-- WHAT TO DO --
Return the data below exactly, but only from the line containing "Genes: k141_411_36" through the line containing "4-Methyl-2-oxopentanoate + L-Phenylalanine", with both of those lines included.

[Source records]
Reactions with no subsystem in an organism or community that the file does not name
Subsystem of SRR9274743.asm1 (Gibbons-Lab/2021_microbiome_course_data), a genome-scale metabolic model of an organism or community that the file does not name. It holds 47 reactions and 34 genes.

1. Aryl alcohol dehydrogenase
   NADH + Phenylacetaldehyde ⇌ NAD+ + Phenylethyl alcohol  (cytosol)
   Genes: k141_71_2

2. Phosphoadenylyl selenate reductase  thioredoxin
   3'-Phosphoadenylylselenate + Reduced thioredoxin → 2 H+ + Adenosine 3',5'-bisphosphate + Selenite + Oxidized thioredoxin  (cytosol)
   Genes: k141_1192_129 or k141_1903_8 or k141_924_41

3. Phosphomethylpyrimidine synthase
   5-amino-1-(5-phospho-D-ribosyl)imidazole + S-Adenosyl-L-methionine → 4-Amino-2-methyl-5-phosphomethylpyrimidine + Carbon monoxide + 5'-Deoxyadenosine + Formate + H+ + L-Methionine  (cytosol)
   Genes: k141_828_105

4. 4-amino-5-hydroxymethyl-2-methylpyrimidine 5-phosphotransferase (ATP)
   4-Amino-2-methyl-5-phosphomethylpyrimidine + ATP → 2-Methyl-4-amino-5-hydroxymethylpyrimidine diphosphate + ADP + H+  (cytosol)

5. Biomass reaction
   0.000223 10-Formyltetrahydrofolate + 0.513689 L-Alanine + 0.000223 S-Adenosyl-L-methionine + 0.295792 L-Arginine + 0.241055 L-Asparagine + 0.241055 L-Aspartate + 54.1248 ATP + 0.005205 Calcium + 0.005205 Chloride + 0.000576 CoA + 0.0001 Co2+ + 0.133508 CTP + 0.000709 Copper + 0.09158 L-Cysteine + 0.026166 DATP + 0.027017 DCTP + 0.027017 DGTP + 0.026166 DTTP + 0.000223 FAD + 0.006715 Fe2+ + 0.007808 Iron (Fe3+) + 0.26316 L-Glutamine + 0.26316 L-Glutamate + 0.612638 Glycine + 0.215096 GTP + 48.6015 H2O + 0.094738 L-Histidine + 0.290529 L-Isoleucine + 0.195193 Potassium + 0.450531 L-Leucine + 0.343161 L-Lysine + 0.153686 L-Methionine + 0.008675 Magnesium + 0.000223 5,10-Methylenetetrahydrofolate + 0.000691 Manganese + 0.0001 Menaquinol 8 + 0.001831 NAD+ + 0.000447 NADP+ + 0.185265 L-Phenylalanine + 0.221055 L-Proline + 0.000223 Pyridoxal 5'-phosphate + 0.000223 Riboflavin C17H20N4O6 + 0.215792 L-Serine + 0.004338 Sulfate + 0.000223 5,6,7,8-Tetrahydrofolate + 0.000223 Thiamine diphosphate + 0.253687 L-Threonine + 0.056843 L-Tryptophan + 0.137896 L-Tyrosine + 0.1 Undecaprenyl-diphospho-N-acetylmuramoyl-(N-acetylglucosamine)-L-ala-D-glu-meso-2,6-diaminopimeloyl-D-ala-D-ala + 0.144104 UTP + 0.423162 L-Valine + 0.000341 Zinc → 53.95 ADP + 53.95 H+ + 53.9457 Phosphate + 0.773903 Diphosphate  (cytosol)

6. Alcohol dehydrogenase  forward rxn  ethanol   acetaldehyde
   Ethanol + Pyrroloquinoline-quinone → Acetaldehyde + Reduced pyrroloquinoline-quinone  (periplasm)
   Genes: k141_475_57

7. Anthranilate synthase (NH3)
   Chorismate + Ammonia → Anthranilate + H2O + Pyruvate  (cytosol)
   Genes: k141_531_5 and k141_531_6

8. Pyruvate acetaldehydetransferase (decarboxylating)
   2 H+ + Pyruvate + Thiamine diphosphate → 2-(alpha-Hydroxyethyl)thiamine diphosphate + CO2  (cytosol)
   Genes: k141_559_55

9. 2-aceto-2-hydroxybutanoate synthase
   2-(alpha-Hydroxyethyl)thiamine diphosphate + 2-Oxobutanoate → (S)-2-Aceto-2-hydroxybutanoate + H+ + Thiamine diphosphate  (cytosol)
   Genes: k141_559_55

10. Acetolactate synthase
   2-(alpha-Hydroxyethyl)thiamine diphosphate + Pyruvate → (S)-2-Acetolactate + H+ + Thiamine diphosphate  (cytosol)
   Genes: k141_559_55

11. L-alanine dehydrogenase
   2 H+ + NADH + Ammonia + Pyruvate → L-Alanine + H2O + NAD+  (cytosol)
   Genes: k141_1848_31

12. L-aspartate oxidase (deaminating; oxaloacetate)
   L-Aspartate + H2O + O2 → Hydrogen peroxide + H+ + Ammonia + Oxaloacetate  (cytosol)
   Genes: k141_2132_15

13. CTP synthase (NH3)
   ATP + Ammonia + UTP → ADP + CTP + H+ + Phosphate  (cytosol)
   Genes: k141_828_46

14. Diaminohydroxyphosphoribosylaminopyrimidine deaminase
   2 5 Diamino 6 hydroxy 4 5 phosphoribosylamino pyrimidine + H2O → 5-Amino-6-(5'-phosphoribosylamino)uracil + Ammonia  (cytosol)
   Genes: k141_143_81

15. FGFT
   N2-Formyl-N1-(5-phospho-D-ribosyl)glycinamide + 2 H+ + 5,6,7,8-Tetrahydrofolate → N1-(5-Phospho-D-ribosyl)glycinamide + H2O + 5,10-Methenyltetrahydrofolate  (cytosol)
   Genes: k141_1259_76

16. Flavodoxin reductase (NADPH), EC 1.19.1.1
   Flavodoxin (oxidized) - obsolete + H+ + NADPH → Flavodoxin (reduced) - obsolete + NADP+  (cytosol)
   Genes: k141_632_2
   KEGG R11485; MetaNetX MNXR99598

17. Aldose 1 epimerase
   D-Galactose ⇌ Alpha D galactose  (cytosol)
   Genes: k141_1192_72

18. Galactokinase
   Alpha D galactose + ATP → ADP + Alpha-D-Galactose 1-phosphate + H+  (cytosol)
   Genes: k141_1192_70

19. Glutamine synthetase
   ATP + L-Glutamate + Ammonia → ADP + L-Glutamine + Phosphate  (cytosol)
   Genes: k141_1849_55 or k141_828_98

20. Glutamyl tRNA synthetase
   ATP + L-Glutamate + TRNA (Glu) → AMP + L-Glutamyl-tRNA(Glu) + Diphosphate  (cytosol)
   Genes: k141_594_30

21. Glutaredoxin reductase, EC 1.8.4.2
   Glutaredoxin (oxidized) + 2 Reduced glutathione → Glutaredoxin (reduced) + Oxidized glutathione  (cytosol)
   MetaNetX MNXR100431

22. Histidinol dehydrogenase
   L-Histidinol + NAD+ → 2 H+ + L-Histidinal + NADH  (cytosol)
   Genes: k141_1192_122

23. Histidinal dehydrogenase
   H2O + L-Histidinal + NAD+ → H+ + L-Histidine + NADH  (cytosol)
   Genes: k141_1192_122

24. Hydroxymethylbilane synthase
   H2O + 4 Porphobilinogen → 4 H+ + Hydroxymethylbilane + 4 Ammonia  (cytosol)

25. 2C-methyl-D-erythritol 2,4 cyclodiphosphate dehydratase (FRDX)
   2-C-methyl-D-erythritol 2,4-cyclodiphosphate + 2 Reduced ferredoxin + H+ → 2 Oxidized ferredoxin + 1-hydroxy-2-methyl-2-(E)-butenyl 4-diphosphate + H2O  (cytosol)
   Genes: k141_721_31

26. NADH peroxidase, EC 1.11.1.1
   Hydrogen peroxide + H+ + NADH → 2 H2O + NAD+  (cytosol)
   Genes: k141_411_30 or (k141_1828_8 and k141_1828_9)
   Rhea 18509, 18510; KEGG R00090; MetaNetX MNXR101879

27. NADH oxidase, EC 1.6.3.1, 1.6.3.3
   H+ + NADH + O2 → Hydrogen peroxide + NAD+  (cytosol)
   Genes: k141_411_30
   Rhea 11264, 11265; KEGG R07171; MetaNetX MNXR102010

28. Naphthoate synthase a
   H+ + O-Succinylbenzoyl-CoA → 1,4-Dihydroxy-2-naphthoyl-CoA + H2O  (cytosol)
   Genes: k141_411_36

29. Naphthoate synthase b
   1,4-Dihydroxy-2-naphthoyl-CoA + H2O → CoA + 1,4-Dihydroxy-2-naphthoate + H+  (cytosol)

30. Pyrodoxine-5-phosphate synthase a
   NAD+ + O-Phospho-4-hydroxy-L-threonine → 2-Amino-3-oxo-4-phosphonooxybutyrate + H+ + NADH  (cytosol)
   Genes: k141_559_10

31. Pyrodoxine-5-phosphate synthase b
   2-Amino-3-oxo-4-phosphonooxybutyrate + H+ → 3-Amino-2-oxopropyl phosphate + CO2  (cytosol)

32. Pyrodoxine-5-phosphate synthase c
   3-Amino-2-oxopropyl phosphate + 1-deoxy-D-xylulose 5-phosphate ⇌ 2 H2O + H+ + Pyridoxine 5'-phosphate + Phosphate  (cytosol)
   Genes: k141_866_20

33. Prenyl transferase
   Farnesyl diphosphate + 4 Isopentenyl diphosphate → All-trans-Heptaprenyl diphosphate + 4 Diphosphate  (cytosol)
   Genes: k141_2132_108

34. L-threonine deaminase
   L-Threonine → 2-Oxobutanoate + H+ + Ammonia  (cytosol)
   Genes: k141_14_52

35. Tryptophan synthase
   C'-(3-Indolyl)-glycerol 3-phosphate → Glyceraldehyde 3-phosphate + Indole  (cytosol)
   Genes: k141_531_10 and k141_531_4

36. Tryptophan synthase
   Indole + L-Serine ⇌ H2O + L-Tryptophan  (cytosol)
   Genes: k141_531_10 and k141_531_4

37. Aromatic amino acid aminotransferase phenylalanine
   Indolepyruvate + L-Phenylalanine ⇌ Phenylpyruvate + L-Tryptophan  (cytosol)
   Genes: k141_641_19

38. Aromatic amino acid aminotransferase phenylalanine
   4-Methyl-2-oxopentanoate + L-Phenylalanine ⇌ L-Leucine + Phenylpyruvate  (cytosol)
   Genes: k141_641_19

39. Aromatic amino acid aminotransferase tryptophan
   4-Methyl-2-oxopentanoate + L-Tryptophan ⇌ Indolepyruvate + L-Leucine  (cytosol)
   Genes: k141_641_19

40. Aromatic amino acid aminotransferase tryptophan
   (S)-3-Methyl-2-oxopentanoate + L-Tryptophan ⇌ L-Isoleucine + Indolepyruvate  (cytosol)
   Genes: k141_641_19

41. Aromatic amino acid aminotransferase phenylalanine
   (S)-3-Methyl-2-oxopentanoate + L-Phenylalanine ⇌ L-Isoleucine + Phenylpyruvate  (cytosol)
   Genes: k141_641_19

42. Aromatic amino acid aminotransferase tyrosine
   (S)-3-Methyl-2-oxopentanoate + L-Tyrosine ⇌ 3-(4-Hydroxyphenyl)pyruvate + L-Isoleucine  (cytosol)
   Genes: k141_641_19

43. Aromatic amino acid aminotransferase tyrosine
   4-Methyl-2-oxopentanoate + L-Tyrosine ⇌ 3-(4-Hydroxyphenyl)pyruvate + L-Leucine  (cytosol)
   Genes: k141_641_19

44. Aromatic amino acid aminotransferase tyrosine
   Phenylpyruvate + L-Tyrosine ⇌ 3-(4-Hydroxyphenyl)pyruvate + L-Phenylalanine  (cytosol)
   Genes: k141_641_19

45. Aromatic amino acid aminotransferase tyrosine
   Indolepyruvate + L-Tyrosine ⇌ 3-(4-Hydroxyphenyl)pyruvate + L-Tryptophan  (cytosol)
   Genes: k141_641_19

46. Glycine oxidoreductase (NADH)
   Glyoxylate + 2 H+ + NADH + Ammonia → Glycine + H2O + NAD+  (cytosol)
   Genes: k141_1848_31

47. Glycine oxidase
   Glycine + H2O + O2 → Glyoxylate + Hydrogen peroxide + H+ + Ammonia  (cytosol)
   Genes: k141_828_104
A KEGG organism pathway
Organism: Bacillus sp. HBCD-sjtu (Prokaryotes > Bacteria > Bacilli > Bacillus)
Only part of this genome's gene assignments is listed here.

Genes:
  thiS (CU648_18460): sulfur carrier protein [K03154]
  moaC (CU648_10300): cyclic pyranopterin monophosphate synthase [K03637; EC 4.6.1.17]
  CU648_10505: molybdenum cofactor biosynthesis protein [K03638; EC 2.7.7.75]
  moaA (CU648_04080): GTP 3',8-cyclase [K03639; EC 4.1.99.22]
  moaA (CU648_10310): GTP 3',8-cyclase [K03639; EC 4.1.99.22]
  moaA (CU648_25465): GTP 3',8-cyclase [K03639; EC 4.1.99.22]

Name of this pathway: Sulfur relay system - Bacillus sp. HBCD-sjtu
KEGG pathway bahb04122
Class: Genetic Information Processing > Folding, sorting and degradation
D-Glutamine and D-glutamate metabolism in Anaerostipes caccae (metagenomic species pangenome msp_0200)
Subsystem of Gut microbiome atlas model msp_0200, a genome-scale metabolic model of Anaerostipes caccae (metagenomic species pangenome msp_0200). It holds 3 reactions.
The model file names no subsystems; reactions are grouped by the subsystem or pathway that their identifiers have in BiGG, VMH, KEGG or MetaCyc.

1. L-Glutamate racemase, EC 5.1.1.3
   L-Glutamate ⇌ D-Glutamate  (cytosol)

2. UDP-N-acetylmuramoyl-L-alanine:D-glutamate ligase(ADP-forming), EC 6.3.2.9
   ATP + D-Glutamate + UDP-N-acetylmuramoyl-L-alanine → ADP + Phosphate + H+ + UDP-N-acetylmuramoyl-L-alanyl-D-glutamate  (cytosol)

3. UDP-N-acetylmuramate:L-alanine ligase (ADP-forming), EC 6.3.2.8
   ATP + L-Alanine + UDP-MurNAc → ADP + Phosphate + H+ + UDP-N-acetylmuramoyl-L-alanine  (cytosol)
# Metabolic pathways - Lonchura striata (white-rumped munia) (part 1 of 14)
KEGG pathway lsr01100
Organism: Lonchura striata (white-rumped munia) (Eukaryotes > Animals > Birds > Passeriformes)
Class: Pathway map

Fatty acid biosynthesis, elongation (module M00083, complete in this genome)
(1) Acetyl-[acyl-carrier protein] + Malonyl-[acyl-carrier protein] <=> Acetoacetyl-[acp]. Acetyl-[acyl-carrier protein] + Malonyl-[acyl-carrier protein] <=> Acetoacetyl-[acp] + CO2 + Acyl-carrier protein (R04355, EC 2.3.1.179, 2.3.1.85). Catalysed by fatty acid synthase, animal type: FASN (110472404); 3-oxoacyl-[acyl-carrier-protein] synthase II: OXSM (110473731).
(2) Acetoacetyl-[acp] <=> (3R)-3-Hydroxybutanoyl-[acyl-carrier protein]. (3R)-3-Hydroxybutanoyl-[acyl-carrier protein] + NADP+ <=> Acetoacetyl-[acp] + NADPH + H+ (R04533, EC 2.3.1.85, 1.1.1.-). Catalysed by fatty acid synthase, animal type: FASN; carbonyl reductase 4 / 3-oxoacyl-[acyl-carrier protein] reductase beta subunit: CBR4 (110467591).
(3) (3R)-3-Hydroxybutanoyl-[acyl-carrier protein] <=> But-2-enoyl-[acyl-carrier protein]. (3R)-3-Hydroxybutanoyl-[acyl-carrier protein] <=> But-2-enoyl-[acyl-carrier protein] + H2O (R04428, EC 2.3.1.85, 4.2.1.-). Catalysed by fatty acid synthase, animal type: FASN; 3-hydroxyacyl-thioester dehydratase, animal type: HTD2 (110472415).
(4) But-2-enoyl-[acyl-carrier protein] <=> Butyryl-[acp]. Butyryl-[acp] + NADP+ <=> But-2-enoyl-[acyl-carrier protein] + NADPH + H+ (R04430, EC 2.3.1.85, 1.3.1.-). Catalysed by fatty acid synthase, animal type: FASN; mitochondrial enoyl-[acyl-carrier protein] reductase / trans-2-enoyl-CoA reductase: MECR (110469531).
(5) Butyryl-[acp] + Malonyl-[acyl-carrier protein] <=> 3-Oxohexanoyl-[acp]. Butyryl-[acp] + Malonyl-[acyl-carrier protein] <=> 3-Oxohexanoyl-[acp] + CO2 + Acyl-carrier protein (R04952, EC 2.3.1.179, 2.3.1.85). Catalysed by fatty acid synthase, animal type: FASN; 3-oxoacyl-[acyl-carrier-protein] synthase II: OXSM.
(6) 3-Oxohexanoyl-[acp] <=> (3R)-3-Hydroxyhexanoyl-[acyl-carrier protein]. (3R)-3-Hydroxyhexanoyl-[acyl-carrier protein] + NADP+ <=> 3-Oxohexanoyl-[acp] + NADPH + H+ (R04953, EC 2.3.1.85, 1.1.1.-). Catalysed by fatty acid synthase, animal type: FASN; carbonyl reductase 4 / 3-oxoacyl-[acyl-carrier protein] reductase beta subunit: CBR4.
(7) (3R)-3-Hydroxyhexanoyl-[acyl-carrier protein] <=> trans-Hex-2-enoyl-[acp]. (3R)-3-Hydroxyhexanoyl-[acyl-carrier protein] <=> trans-Hex-2-enoyl-[acp] + H2O (R04954, EC 2.3.1.85, 4.2.1.-). Catalysed by fatty acid synthase, animal type: FASN; 3-hydroxyacyl-thioester dehydratase, animal type: HTD2.
(8) trans-Hex-2-enoyl-[acp] <=> Hexanoyl-[acp]. Hexanoyl-[acp] + NADP+ <=> trans-Hex-2-enoyl-[acp] + NADPH + H+ (R04956, EC 2.3.1.85, 1.3.1.-). Catalysed by fatty acid synthase, animal type: FASN; mitochondrial enoyl-[acyl-carrier protein] reductase / trans-2-enoyl-CoA reductase: MECR.
(9) Hexanoyl-[acp] + Malonyl-[acyl-carrier protein] <=> 3-Oxooctanoyl-[acp]. Hexanoyl-[acp] + Malonyl-[acyl-carrier protein] <=> 3-Oxooctanoyl-[acp] + CO2 + Acyl-carrier protein (R04957, EC 2.3.1.179, 2.3.1.85). Catalysed by fatty acid synthase, animal type: FASN; 3-oxoacyl-[acyl-carrier-protein] synthase II: OXSM.
(10) 3-Oxooctanoyl-[acp] <=> (3R)-3-Hydroxyoctanoyl-[acyl-carrier protein]. (3R)-3-Hydroxyoctanoyl-[acyl-carrier protein] + NADP+ <=> 3-Oxooctanoyl-[acp] + NADPH + H+ (R04536, EC 2.3.1.85, 1.1.1.-). Catalysed by fatty acid synthase, animal type: FASN; carbonyl reductase 4 / 3-oxoacyl-[acyl-carrier protein] reductase beta subunit: CBR4.
(11) (3R)-3-Hydroxyoctanoyl-[acyl-carrier protein] <=> trans-Oct-2-enoyl-[acp]. (3R)-3-Hydroxyoctanoyl-[acyl-carrier protein] <=> trans-Oct-2-enoyl-[acp] + H2O (R04537, EC 2.3.1.85, 4.2.1.-). Catalysed by fatty acid synthase, animal type: FASN; 3-hydroxyacyl-thioester dehydratase, animal type: HTD2.
(12) trans-Oct-2-enoyl-[acp] <=> Octanoyl-[acp]. Octanoyl-[acp] + NADP+ <=> trans-Oct-2-enoyl-[acp] + NADPH + H+ (R04959, EC 2.3.1.85, 1.3.1.-). Catalysed by fatty acid synthase, animal type: FASN; mitochondrial enoyl-[acyl-carrier protein] reductase / trans-2-enoyl-CoA reductase: MECR.
(13) Octanoyl-[acp] + Malonyl-[acyl-carrier protein] <=> 3-Oxodecanoyl-[acp]. Octanoyl-[acp] + Malonyl-[acyl-carrier protein] <=> 3-Oxodecanoyl-[acp] + CO2 + Acyl-carrier protein (R04960, EC 2.3.1.179, 2.3.1.85). Catalysed by fatty acid synthase, animal type: FASN; 3-oxoacyl-[acyl-carrier-protein] synthase II: OXSM.
(14) 3-Oxodecanoyl-[acp] <=> (3R)-3-Hydroxydecanoyl-[acyl-carrier protein]. (3R)-3-Hydroxydecanoyl-[acyl-carrier protein] + NADP+ <=> 3-Oxodecanoyl-[acp] + NADPH (R04534, EC 2.3.1.85, 1.1.1.-). Catalysed by fatty acid synthase, animal type: FASN; carbonyl reductase 4 / 3-oxoacyl-[acyl-carrier protein] reductase beta subunit: CBR4.
(15) (3R)-3-Hydroxydecanoyl-[acyl-carrier protein] <=> trans-Dec-2-enoyl-[acp]. (3R)-3-Hydroxydecanoyl-[acyl-carrier protein] <=> trans-Dec-2-enoyl-[acp] + H2O (R04535, EC 2.3.1.85, 4.2.1.-). Catalysed by fatty acid synthase, animal type: FASN; 3-hydroxyacyl-thioester dehydratase, animal type: HTD2.
(16) trans-Dec-2-enoyl-[acp] <=> Decanoyl-[acp]. Decanoyl-[acp] + NADP+ <=> trans-Dec-2-enoyl-[acp] + NADPH + H+ (R04962, EC 2.3.1.85, 1.3.1.-). Catalysed by fatty acid synthase, animal type: FASN; mitochondrial enoyl-[acyl-carrier protein] reductase / trans-2-enoyl-CoA reductase: MECR.
(17) Decanoyl-[acp] + Malonyl-[acyl-carrier protein] <=> 3-Oxododecanoyl-[acp]. Decanoyl-[acp] + Malonyl-[acyl-carrier protein] <=> 3-Oxododecanoyl-[acp] + CO2 + Acyl-carrier protein (R04963, EC 2.3.1.179, 2.3.1.85). Catalysed by fatty acid synthase, animal type: FASN; 3-oxoacyl-[acyl-carrier-protein] synthase II: OXSM.
(18) 3-Oxododecanoyl-[acp] <=> (3R)-3-Hydroxydodecanoyl-[acyl-carrier protein]. (3R)-3-Hydroxydodecanoyl-[acyl-carrier protein] + NADP+ <=> 3-Oxododecanoyl-[acp] + NADPH + H+ (R04964, EC 2.3.1.85, 1.1.1.-). Catalysed by fatty acid synthase, animal type: FASN; carbonyl reductase 4 / 3-oxoacyl-[acyl-carrier protein] reductase beta subunit: CBR4.
(19) (3R)-3-Hydroxydodecanoyl-[acyl-carrier protein] <=> trans-Dodec-2-enoyl-[acp]. (3R)-3-Hydroxydodecanoyl-[acyl-carrier protein] <=> trans-Dodec-2-enoyl-[acp] + H2O (R04965, EC 2.3.1.85, 4.2.1.-). Catalysed by fatty acid synthase, animal type: FASN; 3-hydroxyacyl-thioester dehydratase, animal type: HTD2.
(20) trans-Dodec-2-enoyl-[acp] <=> Dodecanoyl-[acyl-carrier protein]. Dodecanoyl-[acyl-carrier protein] + NADP+ <=> trans-Dodec-2-enoyl-[acp] + NADPH + H+ (R04725, EC 2.3.1.85, 1.3.1.-). Catalysed by fatty acid synthase, animal type: FASN; mitochondrial enoyl-[acyl-carrier protein] reductase / trans-2-enoyl-CoA reductase: MECR.
(21) Dodecanoyl-[acyl-carrier protein] + Malonyl-[acyl-carrier protein] <=> 3-Oxotetradecanoyl-[acp]. Dodecanoyl-[acyl-carrier protein] + Malonyl-[acyl-carrier protein] <=> 3-Oxotetradecanoyl-[acp] + CO2 + Acyl-carrier protein (R04726, EC 2.3.1.179, 2.3.1.85). Catalysed by fatty acid synthase, animal type: FASN; 3-oxoacyl-[acyl-carrier-protein] synthase II: OXSM.
(22) 3-Oxotetradecanoyl-[acp] <=> (3R)-3-Hydroxytetradecanoyl-[acyl-carrier protein]. (3R)-3-Hydroxytetradecanoyl-[acyl-carrier protein] + NADP+ <=> 3-Oxotetradecanoyl-[acp] + NADPH + H+ (R04566, EC 2.3.1.85, 1.1.1.-). Catalysed by fatty acid synthase, animal type: FASN; carbonyl reductase 4 / 3-oxoacyl-[acyl-carrier protein] reductase beta subunit: CBR4.
(23) (3R)-3-Hydroxytetradecanoyl-[acyl-carrier protein] <=> trans-Tetradec-2-enoyl-[acp]. (3R)-3-Hydroxytetradecanoyl-[acyl-carrier protein] <=> trans-Tetradec-2-enoyl-[acp] + H2O (R04568, EC 2.3.1.85, 4.2.1.-). Catalysed by fatty acid synthase, animal type: FASN; 3-hydroxyacyl-thioester dehydratase, animal type: HTD2.
(24) trans-Tetradec-2-enoyl-[acp] <=> Tetradecanoyl-[acp]. Tetradecanoyl-[acp] + NADP+ <=> trans-Tetradec-2-enoyl-[acp] + NADPH + H+ (R04967, EC 2.3.1.85, 1.3.1.-). Catalysed by fatty acid synthase, animal type: FASN; mitochondrial enoyl-[acyl-carrier protein] reductase / trans-2-enoyl-CoA reductase: MECR.
(25) Tetradecanoyl-[acp] + Malonyl-[acyl-carrier protein] <=> 3-Oxohexadecanoyl-[acp]. Tetradecanoyl-[acp] + Malonyl-[acyl-carrier protein] <=> 3-Oxohexadecanoyl-[acp] + CO2 + Acyl-carrier protein (R04968, EC 2.3.1.179, 2.3.1.85). Catalysed by fatty acid synthase, animal type: FASN; 3-oxoacyl-[acyl-carrier-protein] synthase II: OXSM.
(26) 3-Oxohexadecanoyl-[acp] <=> (3R)-3-Hydroxypalmitoyl-[acyl-carrier protein]. (3R)-3-Hydroxypalmitoyl-[acyl-carrier protein] + NADP+ <=> 3-Oxohexadecanoyl-[acp] + NADPH + H+ (R04543, EC 2.3.1.85, 1.1.1.-). Catalysed by fatty acid synthase, animal type: FASN; carbonyl reductase 4 / 3-oxoacyl-[acyl-carrier protein] reductase beta subunit: CBR4.
(27) (3R)-3-Hydroxypalmitoyl-[acyl-carrier protein] <=> trans-Hexadec-2-enoyl-[acp]. (3R)-3-Hydroxypalmitoyl-[acyl-carrier protein] <=> trans-Hexadec-2-enoyl-[acp] + H2O (R04544, EC 2.3.1.85, 4.2.1.-). Catalysed by fatty acid synthase, animal type: FASN; 3-hydroxyacyl-thioester dehydratase, animal type: HTD2.
(28) trans-Hexadec-2-enoyl-[acp] <=> Hexadecanoyl-[acp]. Hexadecanoyl-[acp] + NADP+ <=> trans-Hexadec-2-enoyl-[acp] + NADPH + H+ (R04970, EC 2.3.1.85, 1.3.1.-). Catalysed by fatty acid synthase, animal type: FASN; mitochondrial enoyl-[acyl-carrier protein] reductase / trans-2-enoyl-CoA reductase: MECR.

-- ANSWER BOX --
   Genes: k141_411_36

29. Naphthoate synthase b
   1,4-Dihydroxy-2-naphthoyl-CoA + H2O → CoA + 1,4-Dihydroxy-2-naphthoate + H+  (cytosol)

30. Pyrodoxine-5-phosphate synthase a
   NAD+ + O-Phospho-4-hydroxy-L-threonine → 2-Amino-3-oxo-4-phosphonooxybutyrate + H+ + NADH  (cytosol)
   Genes: k141_559_10

31. Pyrodoxine-5-phosphate synthase b
   2-Amino-3-oxo-4-phosphonooxybutyrate + H+ → 3-Amino-2-oxopropyl phosphate + CO2  (cytosol)

32. Pyrodoxine-5-phosphate synthase c
   3-Amino-2-oxopropyl phosphate + 1-deoxy-D-xylulose 5-phosphate ⇌ 2 H2O + H+ + Pyridoxine 5'-phosphate + Phosphate  (cytosol)
   Genes: k141_866_20

33. Prenyl transferase
   Farnesyl diphosphate + 4 Isopentenyl diphosphate → All-trans-Heptaprenyl diphosphate + 4 Diphosphate  (cytosol)
   Genes: k141_2132_108

34. L-threonine deaminase
   L-Threonine → 2-Oxobutanoate + H+ + Ammonia  (cytosol)
   Genes: k141_14_52

35. Tryptophan synthase
   C'-(3-Indolyl)-glycerol 3-phosphate → Glyceraldehyde 3-phosphate + Indole  (cytosol)
   Genes: k141_531_10 and k141_531_4

36. Tryptophan synthase
   Indole + L-Serine ⇌ H2O + L-Tryptophan  (cytosol)
   Genes: k141_531_10 and k141_531_4

37. Aromatic amino acid aminotransferase phenylalanine
   Indolepyruvate + L-Phenylalanine ⇌ Phenylpyruvate + L-Tryptophan  (cytosol)
   Genes: k141_641_19

38. Aromatic amino acid aminotransferase phenylalanine
   4-Methyl-2-oxopentanoate + L-Phenylalanine ⇌ L-Leucine + Phenylpyruvate  (cytosol)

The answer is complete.